• _Exercise objective_: The lines from the top of the listing through the one containing "Guanine ribonucleotide biosynthesis, IMP" are to be retyped exactly, with no other lines.

• _Material to process_:
Pyrimidine deoxyribonucleotide biosynthesis, UDP => dTTP (module M00938, complete in this genome)
(1) UDP <=> dUDP. Reaction R02018 (SPPN_05735, nrdF), as in step 7 of module M00053.
(2) dUDP <=> dUTP. Reaction R02331 (ndk), as in step 8 of module M00053.
(3) dUTP => dUMP. dUTP + H2O <=> dUMP + Diphosphate (R02100, EC 3.6.1.23). Catalysed by dUTP diphosphatase: dut (SPPN_00475).
(4) dUMP => dTMP. dUMP + 5,10-Methylenetetrahydrofolate <=> Dihydrofolate + dTMP (R02101, EC 2.1.1.45). Catalysed by thymidylate synthase: thyA (SPPN_03495).
(5) dTMP => dTDP. ATP + dTMP <=> ADP + dTDP (R02094, EC 2.7.4.9). Catalysed by dTMP kinase: tmk (SPPN_06595).
(6) dTDP <=> dTTP. ATP + dTDP <=> ADP + dTTP (R02093, EC 2.7.4.6). Catalysed by nucleoside-diphosphate kinase: ndk.

Guanine ribonucleotide biosynthesis, IMP => GDP,GTP (module M00050, complete in this genome)
(1) IMP => Xanthosine 5'-phosphate. IMP + NAD+ + H2O <=> Xanthosine 5'-phosphate + NADH + H+ (R01130, EC 1.1.1.205). Catalysed by IMP dehydrogenase: SPPN_11335.
(2) Xanthosine 5'-phosphate => GMP. ATP + Xanthosine 5'-phosphate + Ammonia <=> AMP + Diphosphate + GMP (R01230, EC 6.3.5.2). Catalysed by GMP synthase (glutamine-hydrolysing): guaA (SPPN_07120). Alternatively: ATP + Xanthosine 5'-phosphate + L-Glutamine + H2O <=> AMP + Diphosphate + GMP + L-Glutamate (R01231, EC 6.3.5.2). Catalysed by GMP synthase (glutamine-hydrolysing): guaA.
(3) GMP <=> GDP. ATP + GMP <=> ADP + GDP (R00332, EC 2.7.4.8). Catalysed by guanylate kinase: gmk (SPPN_09265).
(4) GDP <=> GTP. ATP + GDP <=> ADP + GTP (R00330, EC 2.7.4.6). Catalysed by nucleoside-diphosphate kinase: ndk.

Pyrimidine ribonucleotide biosynthesis, UMP => UDP/UTP,CDP/CTP (module M00052, complete in this genome)
(1) UMP <=> UDP. ATP + UMP <=> ADP + UDP (R00158, EC 2.7.4.22). Catalysed by uridylate kinase: pyrH (SPPN_06570).
(2) UDP <=> UTP. ATP + UDP <=> ADP + UTP (R00156, EC 2.7.4.6). Catalysed by nucleoside-diphosphate kinase: ndk.
(3) UTP => CTP. ATP + UTP + Ammonia <=> ADP + Orthophosphate + CTP (R00571, EC 6.3.4.2). Catalysed by CTP synthase: pyrG (SPPN_02920). Alternatively: ATP + UTP + L-Glutamine + H2O <=> ADP + Orthophosphate + CTP + L-Glutamate (R00573, EC 6.3.4.2). Catalysed by CTP synthase: pyrG.
(4) CTP <=> CDP. ATP + CDP <=> ADP + CTP (R00570, EC 2.7.4.6). Catalysed by nucleoside-diphosphate kinase: ndk.

Adenine ribonucleotide biosynthesis, IMP => ADP,ATP (module M00049, complete in this genome)
(1) IMP => N6-(1,2-Dicarboxyethyl)-AMP. GTP + IMP + L-Aspartate <=> GDP + Orthophosphate + N6-(1,2-Dicarboxyethyl)-AMP (R01135, EC 6.3.4.4). Catalysed by adenylosuccinate synthase: SPPN_00465.
(2) N6-(1,2-Dicarboxyethyl)-AMP => AMP. N6-(1,2-Dicarboxyethyl)-AMP <=> Fumarate + AMP (R01083, EC 4.3.2.2). Catalysed by adenylosuccinate lyase: SPPN_00825.
(3) AMP <=> ADP. ATP + AMP <=> 2 ADP (R00127, EC 2.7.4.3). Catalysed by adenylate kinase: adk (SPPN_01880).
(4) ADP <=> ATP. ATP + NDP <=> ADP + Nucleoside triphosphate (R00331, EC 2.7.4.6). Catalysed by nucleoside-diphosphate kinase: ndk.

• _Task result_:
Pyrimidine deoxyribonucleotide biosynthesis, UDP => dTTP (module M00938, complete in this genome)
(1) UDP <=> dUDP. Reaction R02018 (SPPN_05735, nrdF), as in step 7 of module M00053.
(2) dUDP <=> dUTP. Reaction R02331 (ndk), as in step 8 of module M00053.
(3) dUTP => dUMP. dUTP + H2O <=> dUMP + Diphosphate (R02100, EC 3.6.1.23). Catalysed by dUTP diphosphatase: dut (SPPN_00475).
(4) dUMP => dTMP. dUMP + 5,10-Methylenetetrahydrofolate <=> Dihydrofolate + dTMP (R02101, EC 2.1.1.45). Catalysed by thymidylate synthase: thyA (SPPN_03495).
(5) dTMP => dTDP. ATP + dTMP <=> ADP + dTDP (R02094, EC 2.7.4.9). Catalysed by dTMP kinase: tmk (SPPN_06595).
(6) dTDP <=> dTTP. ATP + dTDP <=> ADP + dTTP (R02093, EC 2.7.4.6). Catalysed by nucleoside-diphosphate kinase: ndk.

Guanine ribonucleotide biosynthesis, IMP => GDP,GTP (module M00050, complete in this genome)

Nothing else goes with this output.